What is required:
Restate word for word the lines of the data below, from the first through the one that has "MAST1 AC005795.1 PEBP4".

Records from a data collection:
◇ ◇ ◇
Organism: Homo sapiens
Source: ChEA3 tissue library, upper GI
Content: genes co-expressed with the factor in samples of this tissue

Co-expressed genes (300):
MAST1 AC005795.1 PEBP4 ZNF70 PSD4 AC004386.4 CTC-429P9.4 IREB2 FRG1FP TNFRSF17 H2AC7 RP1-47A17.1 GTF2IP3 SYCE1 RP11-557J10.3 IGHV3OR16-13 RP11-259G18.1 LONRF2P2 AC027612.4 CTB-187L3.1 RP11-198M15.1 NUDT19P5 SPATA31H1 RP11-341D18.5 ZNF209P
RP11-10G12.2 GIGYF1 CEACAM3 PBX2P1 TPSD1 ABC13-47488600E17.1 HNRNPMP1 NPFFR1 TMPRSS6 RP5-875O13.7 ALPK3 VSIG8 SYPL2 TATDN2P2 MAEA MAFF RP11-358L22.2 RP13-383K5.4 INSL3 SIX3 DPH3P1 ATP5F1AP2 TPSB2 IL6STP1 TNRC6B
TFCP2L1 MIA2 WFDC11 TBC1D16 ADAM17 UBXN6 PCNX2 CASTOR2 SRP68 KAT7 CH17-60O17.7 CARMIL1 HEPACAM FGF8 RP11-354K4.1 LIPH PPARA BMPR1B RP11-428P16.3 PROCA1 ZNF852 SLC25A1P5 KCNJ2 SSTR1 EXPH5
WDR43 CIBAR1P1 SRSF6 PDXK ME2 CTD-2299E8.1 CTD-2370N5.3 SACK1F SPPL2B FOXK1 ARID3A GATA2 ARHGEF26 JADE2 TBC1D13 RP11-694O4.1 UQCRFS1P1 SLC60A2P1 AC098614.1 CDIN1 APOOL ZBTB20 RP5-928E24.4 CDC20P1 MYOG
SLC13A5 DENND11 IGHD HS6ST1P1 SRGAP1 GDF9 LRP2 NTNG1 OSBPL6 B3GAT2 ARRB1 RP11-93O17.2 TMEM217 RP11-480O10.2 MIXL1 ZNF280B TAGLN2P1 RP11-617J18.1 USF1 DDX49 RP11-123M21.2 SHOX SYT14 MAVS ADAM12
IKZF1 RIT1 RDH12 PLD5 ZNF26 CHDH C22orf23 ZCCHC14 RP11-497H16.8 CMTM4 RIN2 AVL9 GBP1P1 C8orf58 TTC39B PLEKHA3 RP11-484L7.1 RP3-468K18.7 H2AC17 MEPCE PDK1 LCMT2 RIC8B SPATA17 FADS3
NMD3 NCR3LG1 SLC3A1 RNF152 KLF15 SCYL3 ERBB3 KLF13 PLCE1 SLC2A4 BAP1 RPL21 GCNT4 SLC25A15 DCD TTC39C SPATA4 IMPA2 YY1 NWD1 AAK1 JADE3 SLC30A7 NR6A1 PCDHGA10
CDKN2C SDC3 TP53AIP1 CHMP3 AKAP5 UBE2W TPH1 SINHCAFP3 MSR1 LCOR AC006509.7 INSIG1 DNAJB5P1 RP11-628J14.1 DPP6 RP11-51L5.7 PGBD4 OR9Q1 RAPGEF4 WIPF3 GFI1 BICC1 CARD8 RP11-179A10.2 RP11-154D6.2
ARHGEF35 TMEM86B PCSK2 AADAT SLX4IP TTC19 BTN3A2 ARHGEF37 PCDHB1 RAB11FIP4 RHBDF1 RIC3 RP11-290O12.1 CTD-2561J22.2 PPM1N IFNLR1 TPM3P6 CPEB1 DNASE1L2 UST MTATP8P1 F5 GPR88 TRIM25 ZNHIT1
RP5-994D16.11 SMPD1 MCTP1 VWA7 PAN3 SETP5 RP11-680H20.1 GDE1 CPB1 SEZ6 GPM6A SCIN ZNF397 PARD6B SKIC3 TRIM41 ATAD3C EIF4A2 DPP9 RP11-544A12.5 MAST4 KLHL11 KCNJ3 YIPF4 SENP5
PCDHB9 GTF2IP13 GAS2L1 IGKV1-9 EEF1A1P31 GJD2 ZNF268 MSH4 ZNF302 NABP1 TRABD2A CDH4 MTA2 RP11-334E6.2 RP11-311D14.1 PRRG3 GS1-124K5.9 RPS14P4 PRCP MACC1 PTEN RACK1 RP11-217O12.1 SLC13A2 RPSAP48
RDH11 TPSAB1 AC008810.1 AL135745.1 TGFBRAP1 EYA1 HS3ST1 GMCL1 ZC3H4 FOXP1 AC009487.6 AL135787.1 USP8 MYRIP ZNF688 MGAT5 IGHV3-23 RPL7AP71 FAM107A UCK2 COX7C RP11-38O23.4 GRIN2A AC006994.3 IL5RA

Transcription factor: ZNF395 (zinc finger protein 395)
◇ ◇ ◇
Result of this exercise:
Organism: Homo sapiens
Source: ChEA3 tissue library, upper GI
Content: genes co-expressed with the factor in samples of this tissue

Co-expressed genes (300):
MAST1 AC005795.1 PEBP4 ZNF70 PSD4 AC004386.4 CTC-429P9.4 IREB2 FRG1FP TNFRSF17 H2AC7 RP1-47A17.1 GTF2IP3 SYCE1 RP11-557J10.3 IGHV3OR16-13 RP11-259G18.1 LONRF2P2 AC027612.4 CTB-187L3.1 RP11-198M15.1 NUDT19P5 SPATA31H1 RP11-341D18.5 ZNF209P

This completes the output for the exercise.